histone H3K4me3 reader activity
Homo sapiens, Gene Ontology annotations

A histone reader that recognizes a histone H3 trimethylated at lysine 4.

Identifier: GO:0140002
Parent terms: is a histone H3 reader activity
Aspect: molecular function
Evidence codes: IBA biological aspect of ancestor; IDA direct assay; IEA electronic annotation; IMP mutant phenotype; ISS sequence or structural similarity

Genes annotated directly (26):
- CHD1 (chromodomain helicase DNA binding protein 1): enables, IDA PMID:21029866
- CHD8 (chromodomain helicase DNA binding protein 8): enables, IDA PMID:17938208
- CXXC1 (CXXC finger protein 1): enables, IEA
- ING1 (inhibitor of growth family member 1): enables, IDA PMID:16728974; IBA; IEA
- ING2 (inhibitor of growth family member 2): enables, IDA PMID:16728974; IBA; IEA
- ING3 (inhibitor of growth family member 3): enables, IDA PMID:16728974; IDA PMID:19154204; IBA; IEA
- ING4 (inhibitor of growth family member 4): enables, IDA PMID:16728974; IBA; IEA
- ING5 (inhibitor of growth family member 5): enables, IDA PMID:16728974; IBA; IEA
- KMT2E (lysine methyltransferase 2E (inactive)): enables, IMP PMID:23798402; IDA PMID:24130829
- MORC3 (MORC family CW-type zinc finger 3): enables, IDA PMID:26933034; IBA; IEA
- MORC4 (MORC family CW-type zinc finger 4): enables, IDA PMID:26933034; IBA; IEA
- PHF1 (PHD finger protein 1): enables, IDA PMID:23142980
- PHF19 (PHD finger protein 19): enables, IEA
- PHF2 (PHD finger protein 2): enables, IDA PMID:20129925; IDA PMID:21167174; IEA
- PHF8 (PHD finger protein 8): enables, IDA PMID:20208542; IDA PMID:20346720; IDA PMID:20622854; IDA PMID:21029866; 1 more
- PYGO1 (pygopus family PHD finger 1): enables, IDA PMID:18498752
- RAG2 (recombination activating 2): enables, ISS; IEA
- SGF29 (SAGA complex associated factor 29): enables, IDA PMID:26421618
- SPIN1 (spindlin 1): enables, IDA PMID:21029866; IDA PMID:21960006; IDA PMID:23077255; IDA PMID:24589551; 3 more
- SPIN2A (spindlin family member 2A): enables, IDA PMID:29061846; IBA; IEA
- SPIN2B (spindlin family member 2B): enables, IDA PMID:29061846; IBA; IEA
- SPIN3 (spindlin family member 3): enables, IDA PMID:29061846; IBA; IEA
- SPIN4 (spindlin family member 4): enables, IDA PMID:29061846; IBA; IEA
- TAF3 (TATA-box binding protein associated factor 3): enables, IDA PMID:17884155
- ZCWPW1 (zinc finger CW-type and PWWP domain containing 1): enables, IMP PMID:20826339; ISS (part of testis)
- ZCWPW2 (zinc finger CW-type and PWWP domain containing 2): enables, IDA PMID:26933034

********************

» **Task directions**
Your answer must be an exact copy of every entry above.

» **Task solution**
histone H3K4me3 reader activity
Homo sapiens, Gene Ontology annotations

A histone reader that recognizes a histone H3 trimethylated at lysine 4.

Identifier: GO:0140002
Parent terms: is a histone H3 reader activity
Aspect: molecular function
Evidence codes: IBA biological aspect of ancestor; IDA direct assay; IEA electronic annotation; IMP mutant phenotype; ISS sequence or structural similarity

Genes annotated directly (26):
- CHD1 (chromodomain helicase DNA binding protein 1): enables, IDA PMID:21029866
- CHD8 (chromodomain helicase DNA binding protein 8): enables, IDA PMID:17938208
- CXXC1 (CXXC finger protein 1): enables, IEA
- ING1 (inhibitor of growth family member 1): enables, IDA PMID:16728974; IBA; IEA
- ING2 (inhibitor of growth family member 2): enables, IDA PMID:16728974; IBA; IEA
- ING3 (inhibitor of growth family member 3): enables, IDA PMID:16728974; IDA PMID:19154204; IBA; IEA
- ING4 (inhibitor of growth family member 4): enables, IDA PMID:16728974; IBA; IEA
- ING5 (inhibitor of growth family member 5): enables, IDA PMID:16728974; IBA; IEA
- KMT2E (lysine methyltransferase 2E (inactive)): enables, IMP PMID:23798402; IDA PMID:24130829
- MORC3 (MORC family CW-type zinc finger 3): enables, IDA PMID:26933034; IBA; IEA
- MORC4 (MORC family CW-type zinc finger 4): enables, IDA PMID:26933034; IBA; IEA
- PHF1 (PHD finger protein 1): enables, IDA PMID:23142980
- PHF19 (PHD finger protein 19): enables, IEA
- PHF2 (PHD finger protein 2): enables, IDA PMID:20129925; IDA PMID:21167174; IEA
- PHF8 (PHD finger protein 8): enables, IDA PMID:20208542; IDA PMID:20346720; IDA PMID:20622854; IDA PMID:21029866; 1 more
- PYGO1 (pygopus family PHD finger 1): enables, IDA PMID:18498752
- RAG2 (recombination activating 2): enables, ISS; IEA
- SGF29 (SAGA complex associated factor 29): enables, IDA PMID:26421618
- SPIN1 (spindlin 1): enables, IDA PMID:21029866; IDA PMID:21960006; IDA PMID:23077255; IDA PMID:24589551; 3 more
- SPIN2A (spindlin family member 2A): enables, IDA PMID:29061846; IBA; IEA
- SPIN2B (spindlin family member 2B): enables, IDA PMID:29061846; IBA; IEA
- SPIN3 (spindlin family member 3): enables, IDA PMID:29061846; IBA; IEA
- SPIN4 (spindlin family member 4): enables, IDA PMID:29061846; IBA; IEA
- TAF3 (TATA-box binding protein associated factor 3): enables, IDA PMID:17884155
- ZCWPW1 (zinc finger CW-type and PWWP domain containing 1): enables, IMP PMID:20826339; ISS (part of testis)
- ZCWPW2 (zinc finger CW-type and PWWP domain containing 2): enables, IDA PMID:26933034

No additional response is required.